Findings from research conducted for UK retailer John Lewis suggest parents recognise the benefits of using technology in the classroom, but struggle to understand the devices themselves.

John Lewis ... held technology clinics with parents and teachers to bridge the digital divide between the younger generation who have grown up with smartphones and tablets, and those who didn't.

41% of parents admitted that they did not fully understand how technology is used in the classroom, but 69% said they felt their children's progress at school had improved thanks to technology.

Drew Buddie, senior vice chairman at Naace, the association for the UK's education technology community said: "The use of mobile digital technologies in the classroom might be largely unfamiliar to parents, but the benefits can be huge.

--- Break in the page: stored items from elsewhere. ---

# short-rib thoracic dysplasia 14 with polydactyly

Organism: Xenopus tropicalis
Source: Alliance of Genome Resources disease annotations
Evidence codes: IEA electronic annotation

An asphyxiating thoracic dystrophy that has material basis in homozygous mutation in the KIAA0586 gene on chromosome 14q23.

Associated genes (1):
- KIAA0586 (KIAA0586): implicated via orthology, IEA based on KIAA0586 (Hsa)

Identifier: DOID:0110096
Synonyms: SRTD14
Parent terms: is a asphyxiating thoracic dystrophy; is a autosomal recessive disease
Organism: Pseudomonas aeruginosa PAO1
Source: Gene Ontology annotations
Aspect: molecular function
Evidence codes: IEA electronic annotation

Genes annotated directly (1):
- waaP (lipopolysaccharide kinase WaaP): enables, IEA

GO term: non-membrane spanning protein tyrosine kinase activity
Catalysis of the reaction: ATP + protein L-tyrosine = ADP + protein L-tyrosine phosphate by a non-membrane spanning protein.
Identifier: GO:0004715
Parent terms: is a protein tyrosine kinase activity
Organism: Mus musculus
Source: miEAA, GO Annotations indirect mature

microRNAs (146):
mmu-miR-495-3p, mmu-miR-19a-3p, mmu-miR-466o-5p, mmu-miR-466b-5p, mmu-miR-466o-3p, mmu-miR-181a-5p, mmu-miR-5125, mmu-miR-155-3p, mmu-miR-466f-3p, mmu-miR-129-1-3p, mmu-miR-302d-3p, mmu-miR-181b-5p, mmu-miR-128-3p, mmu-miR-297a-5p, mmu-miR-883a-5p, mmu-miR-362-5p, mmu-miR-291a-3p, mmu-miR-335-3p, mmu-miR-30c-5p, mmu-miR-134-5p, mmu-miR-146a-3p, mmu-miR-705, mmu-miR-674-5p, mmu-miR-466c-5p, mmu-miR-203-5p,
mmu-miR-5127, mmu-miR-34a-5p, mmu-miR-466g, mmu-miR-294-3p, mmu-miR-1192, mmu-miR-27a-3p, mmu-miR-129-5p, mmu-miR-1897-5p, mmu-miR-137-3p, mmu-miR-185-5p, mmu-miR-539-3p, mmu-miR-141-3p, mmu-miR-30d-5p, mmu-miR-384-5p, mmu-miR-466l-3p, mmu-miR-106b-5p, mmu-miR-3473d, mmu-miR-20a-5p, mmu-miR-1896, mmu-miR-100-5p, mmu-miR-302a-3p, mmu-miR-30b-5p, mmu-miR-340-5p, mmu-miR-3108-5p, mmu-miR-351-5p,
mmu-miR-223-3p, mmu-miR-466l-5p, mmu-miR-200c-3p, mmu-miR-3064-5p, mmu-miR-582-3p, mmu-miR-687, mmu-miR-760-3p, mmu-miR-15a-5p, mmu-miR-466i-5p, mmu-miR-380-3p, mmu-miR-302b-3p, mmu-miR-490-3p, mmu-miR-33-5p, mmu-miR-669b-5p, mmu-miR-200b-3p, mmu-miR-3110-5p, mmu-miR-680, mmu-miR-5101, mmu-miR-362-3p, mmu-miR-30a-5p, mmu-miR-3067-5p, mmu-miR-301b-3p, mmu-miR-690, mmu-miR-149-5p, mmu-miR-30e-5p,
mmu-miR-381-3p, mmu-miR-1983, mmu-miR-466d-5p, mmu-miR-466a-5p, mmu-miR-298-5p, mmu-miR-1941-3p, mmu-miR-125b-5p, mmu-miR-466e-5p, mmu-miR-124-3p, mmu-miR-29b-2-5p, mmu-miR-103-3p, mmu-miR-105, mmu-miR-493-3p, mmu-miR-7b-5p, mmu-miR-144-3p, mmu-miR-758-3p, mmu-miR-129-2-3p, mmu-miR-130b-3p, mmu-miR-466i-3p, mmu-miR-34b-5p, mmu-miR-3076-5p, mmu-miR-291a-5p, mmu-miR-26a-5p, mmu-miR-295-3p, mmu-miR-122-5p,
mmu-miR-3473c, mmu-miR-17-5p, mmu-miR-541-5p, mmu-miR-3470b, mmu-miR-146a-5p, mmu-miR-425-5p, mmu-miR-504-5p, mmu-miR-692, mmu-miR-296-3p, mmu-miR-1199-5p, mmu-miR-7a-5p, mmu-miR-873a-5p, mmu-miR-3085-3p, mmu-miR-378b, mmu-miR-434-3p, mmu-miR-200a-3p, mmu-miR-501-5p, mmu-miR-3087-3p, mmu-miR-3095-5p, mmu-miR-10a-3p, mmu-miR-466n-5p, mmu-miR-99b-5p, mmu-miR-27a-5p, mmu-miR-466p-5p, mmu-miR-466k,
mmu-miR-669f-3p, mmu-miR-9-5p, mmu-miR-324-3p, mmu-miR-291b-5p, mmu-miR-703, mmu-miR-412-3p, mmu-miR-150-5p, mmu-miR-3089-5p, mmu-miR-208a-5p, mmu-miR-125a-5p, mmu-miR-24-3p, mmu-miR-1195, mmu-miR-155-5p, mmu-miR-140-5p, mmu-miR-466m-3p, mmu-miR-568, mmu-miR-1187, mmu-miR-3098-5p, mmu-miR-329-3p, mmu-miR-99a-5p, mmu-miR-669d-5p

microRNA set: osteoclast differentiation (GO:0030316)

Matt Leeser, head of buying for communications technology at John Lewis said: "The classroom of 2014 provides students with a very different experience to when I was at school. Whether it's studying maths using a tablet app or streaming videos to research a new assignment, innovative technology is giving pupils more interactive and engaging lessons that foster both independent and collaborative learning. The research shows that parents understand the benefits, but can struggle to relate to an experience that's so different from their own school days. They don't always know which products will be best, or where they can turn for advice."

Unsurprisingly Matt Leeser goes on to suggest that parents should visit John Lewis for advice. Other than pander to parental fears about doing their children harm, the findings of this research are probably a no-brainer to many here. Does the SN parental community have any advice on how to support their children in the use of new technologies in education?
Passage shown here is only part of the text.